* UDP-N-acetylmuramoyl-L-alanyl-gamma-D-glutamyl-meso-2,6-diaminopimelate <=> UDP-N-acetylmuramoyl-L-alanyl-D-glutamyl-6-carboxy-L-lysyl-D-alanyl-D-alanine. ATP + UDP-N-acetylmuramoyl-L-alanyl-gamma-D-glutamyl-meso-2,6-diaminopimelate + D-Alanyl-D-alanine <=> ADP + Orthophosphate + UDP-N-acetylmuramoyl-L-alanyl-D-glutamyl-6-carboxy-L-lysyl-D-alanyl-D-alanine (R04617, EC 6.3.2.10). Catalysed by Alr-MurF fusion protein: PKOR_04630; UDP-N-acetylmuramoyl-tripeptide--D-alanyl-D-alanine ligase: PKOR_04935.
* UDP-N-acetylmuramoyl-L-alanyl-D-glutamyl-6-carboxy-L-lysyl-D-alanyl-D-alanine <=> Undecaprenyl-diphospho-N-acetylmuramoyl-L-alanyl-D-glutamyl-meso-2,6-diaminopimeloyl-D-alanyl-D-alanine. UDP-N-acetylmuramoyl-L-alanyl-D-glutamyl-6-carboxy-L-lysyl-D-alanyl-D-alanine + di-trans,poly-cis-Undecaprenyl phosphate <=> UMP + Undecaprenyl-diphospho-N-acetylmuramoyl-L-alanyl-D-glutamyl-meso-2,6-diaminopimeloyl-D-alanyl-D-alanine (R05630, EC 2.7.8.13). Catalysed by phospho-N-acetylmuramoyl-pentapeptide-transferase: PKOR_22070.
* Undecaprenyl-diphospho-N-acetylmuramoyl-L-alanyl-D-glutamyl-meso-2,6-diaminopimeloyl-D-alanyl-D-alanine <=> Undecaprenyl-diphospho-N-acetylmuramoyl-(N-acetylglucosamine)-L-alanyl-D-glutamyl-meso-2,6-diaminopimeloyl-D-alanyl-D-alanine. Undecaprenyl-diphospho-N-acetylmuramoyl-L-alanyl-D-glutamyl-meso-2,6-diaminopimeloyl-D-alanyl-D-alanine + UDP-N-acetyl-alpha-D-glucosamine <=> Undecaprenyl-diphospho-N-acetylmuramoyl-(N-acetylglucosamine)-L-alanyl-D-glutamyl-meso-2,6-diaminopimeloyl-D-alanyl-D-alanine + UDP (R05032, EC 2.4.1.227). Catalysed by UDP-N-acetylglucosamine--N-acetylmuramyl-(pentapeptide) pyrophosphoryl-undecaprenol N-acetylglucosamine transferase: PKOR_22055.
* Sucrose <=> D-Glucose + D-Fructose. Sucrose + H2O <=> D-Fructose + D-Glucose (R00801, EC 3.2.1.20). Catalysed by alpha-glucosidase: PKOR_17295.
* alpha,alpha-Trehalose <=> D-Glucose. alpha,alpha-Trehalose + H2O <=> 2 D-Glucose (R00010, EC 3.2.1.28). Catalysed by alpha,alpha-trehalase: PKOR_09830.
* UDP-glucose <=> alpha,alpha'-Trehalose 6-phosphate. UDP-glucose + alpha-D-Glucose 6-phosphate <=> UDP + alpha,alpha'-Trehalose 6-phosphate (R02737, EC 2.4.1.15). Catalysed by trehalose 6-phosphate synthase/phosphatase: PKOR_22360.
* alpha,alpha'-Trehalose 6-phosphate <=> alpha,alpha-Trehalose. alpha,alpha'-Trehalose 6-phosphate + H2O <=> alpha,alpha-Trehalose + Orthophosphate (R02778, EC 3.1.3.12). Catalysed by trehalose 6-phosphate phosphatase: PKOR_19250; trehalose 6-phosphate synthase/phosphatase: PKOR_22360.
* Cellobiose <=> D-Glucose. Cellobiose + H2O <=> 2 D-Glucose (R00306, EC 3.2.1.21). Catalysed by beta-glucosidase: PKOR_12825; beta-glucosidase: PKOR_01350.
* Cellulose <=> Cellodextrin. Cellulose + H2O <=> Cellulose + Cellodextrin (R11307, EC 3.2.1.4). Catalysed by endoglucanase: PKOR_00465, PKOR_02475, PKOR_09320.
* Cellodextrin <=> Cellobiose. Cellodextrin + (n-2) H2O <=> (n-2) D-Glucose + Cellobiose (R02887, EC 3.2.1.21). Catalysed by beta-glucosidase: PKOR_12825; beta-glucosidase: PKOR_01350.
* Cellodextrin <=> Cellobiose (R11308, EC 3.2.1.4). Catalysed by endoglucanase: PKOR_00465, PKOR_02475, PKOR_09320.
* beta-D-Glucoside <=> D-Glucose. beta-D-Glucoside + H2O <=> D-Glucose + ROH (R03527, EC 3.2.1.21). Catalysed by beta-glucosidase: PKOR_12825; beta-glucosidase: PKOR_01350.
* D-Glucuronolactone <=> D-Glucarate. D-Glucuronolactone + NAD+ + 2 H2O <=> D-Glucarate + NADH + H+ (R02957, EC 1.2.1.3). Catalysed by aldehyde dehydrogenase (NAD+): PKOR_21585.
* 3-Dehydro-L-gulonate <=> (4R,5S)-4,5,6-Trihydroxy-2,3-dioxohexanoate. 3-Dehydro-L-gulonate + NAD+ <=> (4R,5S)-4,5,6-Trihydroxy-2,3-dioxohexanoate + NADH + H+ (R02637, EC 1.1.1.130). Catalysed by 3-dehydro-L-gulonate 2-dehydrogenase: PKOR_07140.
* 3-Dehydro-L-gulonate <=> (4R,5S)-4,5,6-Trihydroxy-2,3-dioxohexanoate. 3-Dehydro-L-gulonate + NADP+ <=> (4R,5S)-4,5,6-Trihydroxy-2,3-dioxohexanoate + NADPH + H+ (R02639, EC 1.1.1.130). Catalysed by 3-dehydro-L-gulonate 2-dehydrogenase: PKOR_07140.
* O-Succinyl-L-homoserine <=> L-Homocysteine. O-Succinyl-L-homoserine + Hydrogen sulfide <=> L-Homocysteine + Succinate (R01288, EC 2.5.1.-). Catalysed by O-succinylhomoserine sulfhydrylase: PKOR_12910.
* Indole-3-acetaldehyde <=> Indole-3-acetate. Indole-3-acetaldehyde + NAD+ + H2O <=> Indole-3-acetate + NADH + H+ (R02678, EC 1.2.1.3). Catalysed by aldehyde dehydrogenase (NAD+): PKOR_21585.
* (Indol-3-yl)acetamide <=> Indole-3-acetate. (Indol-3-yl)acetamide + H2O <=> Indole-3-acetate + Ammonia (R03096, EC 3.5.1.4). Catalysed by amidase: PKOR_19925, PKOR_21720.
* Phenylacetyl-CoA <=> Phenylacetic acid. Phenylacetyl-CoA + H2O <=> Phenylacetic acid + CoA (R09840, EC 3.1.2.-). Catalysed by acyl-CoA thioesterase: PKOR_14575.
* L-Formylkynurenine <=> Formylanthranilate. L-Formylkynurenine + H2O <=> Formylanthranilate + L-Alanine (R03936, EC 3.7.1.3). Catalysed by kynureninase: PKOR_07120.
* Anthranilate <=> L-Kynurenine. L-Kynurenine + H2O <=> Anthranilate + L-Alanine (R00987, EC 3.7.1.3). Catalysed by kynureninase: PKOR_07120.
* 3-Hydroxyanthranilate <=> Cinnavalininate. 2 3-Hydroxyanthranilate + 4 Oxygen <=> Cinnavalininate + 2 Superoxide + 2 Hydrogen peroxide + 2 H+ (R02670, EC 1.11.1.6). Catalysed by catalase: PKOR_03420, PKOR_12020, katE (PKOR_17270), PKOR_22295.
* Nicotinate D-ribonucleotide <=> Nicotinate. Nicotinate D-ribonucleotide + Diphosphate + ADP + Orthophosphate <=> Nicotinate + 5-Phospho-alpha-D-ribose 1-diphosphate + ATP + H2O + H+ (R01724, EC 6.3.4.21). Catalysed by nicotinate phosphoribosyltransferase: PKOR_12695.
* Nicotinate <=> Nicotinamide. Nicotinamide + H2O <=> Nicotinate + Ammonia (R01268, EC 3.5.1.19). Catalysed by nicotinamidase/pyrazinamidase: PKOR_11355.
* Nicotinate D-ribonucleotide <=> Deamino-NAD+. Deamino-NAD+ + H2O <=> AMP + Nicotinate D-ribonucleotide (R03004, EC 3.6.1.22). Catalysed by NAD+ diphosphatase: PKOR_22795.
* Nicotinate D-ribonucleotide <=> Nicotinate D-ribonucleoside. Nicotinate D-ribonucleotide + H2O <=> Nicotinate D-ribonucleoside + Orthophosphate (R03346, EC 3.1.3.5). Catalysed by 5'-nucleotidase: PKOR_09885; 5'/3'-nucleotidase: PKOR_00320.
* Nicotinate D-ribonucleoside <=> Nicotinate. Nicotinate D-ribonucleoside + Orthophosphate <=> Nicotinate + alpha-D-Ribose 1-phosphate + H+ (R02295, EC 2.4.2.1). Catalysed by purine-nucleoside phosphorylase: PKOR_12565.
* NAD+ <=> NADP+. ATP + NAD+ <=> ADP + NADP+ (R00104, EC 2.7.1.23). Catalysed by NAD+ kinase: ppnK (PKOR_04530).
* NAD+ <=> Nicotinamide. NAD+ + Histone N6-acetyl-L-lysine + H2O <=> Nicotinamide + Histone-L-lysine + O-Acetyl-ADP-ribose + H+ (R10633, EC 2.3.1.286). Catalysed by NAD-dependent protein deacetylase/lipoamidase: PKOR_17995.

== == ==

» What is expected
Where the line with "di-trans,poly-cis-Undecaprenyl phosphate <=>" ends, your copy should end too; please return exactly the lines from the first line of the data through it.

» Response to the task
* UDP-N-acetylmuramoyl-L-alanyl-gamma-D-glutamyl-meso-2,6-diaminopimelate <=> UDP-N-acetylmuramoyl-L-alanyl-D-glutamyl-6-carboxy-L-lysyl-D-alanyl-D-alanine. ATP + UDP-N-acetylmuramoyl-L-alanyl-gamma-D-glutamyl-meso-2,6-diaminopimelate + D-Alanyl-D-alanine <=> ADP + Orthophosphate + UDP-N-acetylmuramoyl-L-alanyl-D-glutamyl-6-carboxy-L-lysyl-D-alanyl-D-alanine (R04617, EC 6.3.2.10). Catalysed by Alr-MurF fusion protein: PKOR_04630; UDP-N-acetylmuramoyl-tripeptide--D-alanyl-D-alanine ligase: PKOR_04935.
* UDP-N-acetylmuramoyl-L-alanyl-D-glutamyl-6-carboxy-L-lysyl-D-alanyl-D-alanine <=> Undecaprenyl-diphospho-N-acetylmuramoyl-L-alanyl-D-glutamyl-meso-2,6-diaminopimeloyl-D-alanyl-D-alanine. UDP-N-acetylmuramoyl-L-alanyl-D-glutamyl-6-carboxy-L-lysyl-D-alanyl-D-alanine + di-trans,poly-cis-Undecaprenyl phosphate <=> UMP + Undecaprenyl-diphospho-N-acetylmuramoyl-L-alanyl-D-glutamyl-meso-2,6-diaminopimeloyl-D-alanyl-D-alanine (R05630, EC 2.7.8.13). Catalysed by phospho-N-acetylmuramoyl-pentapeptide-transferase: PKOR_22070.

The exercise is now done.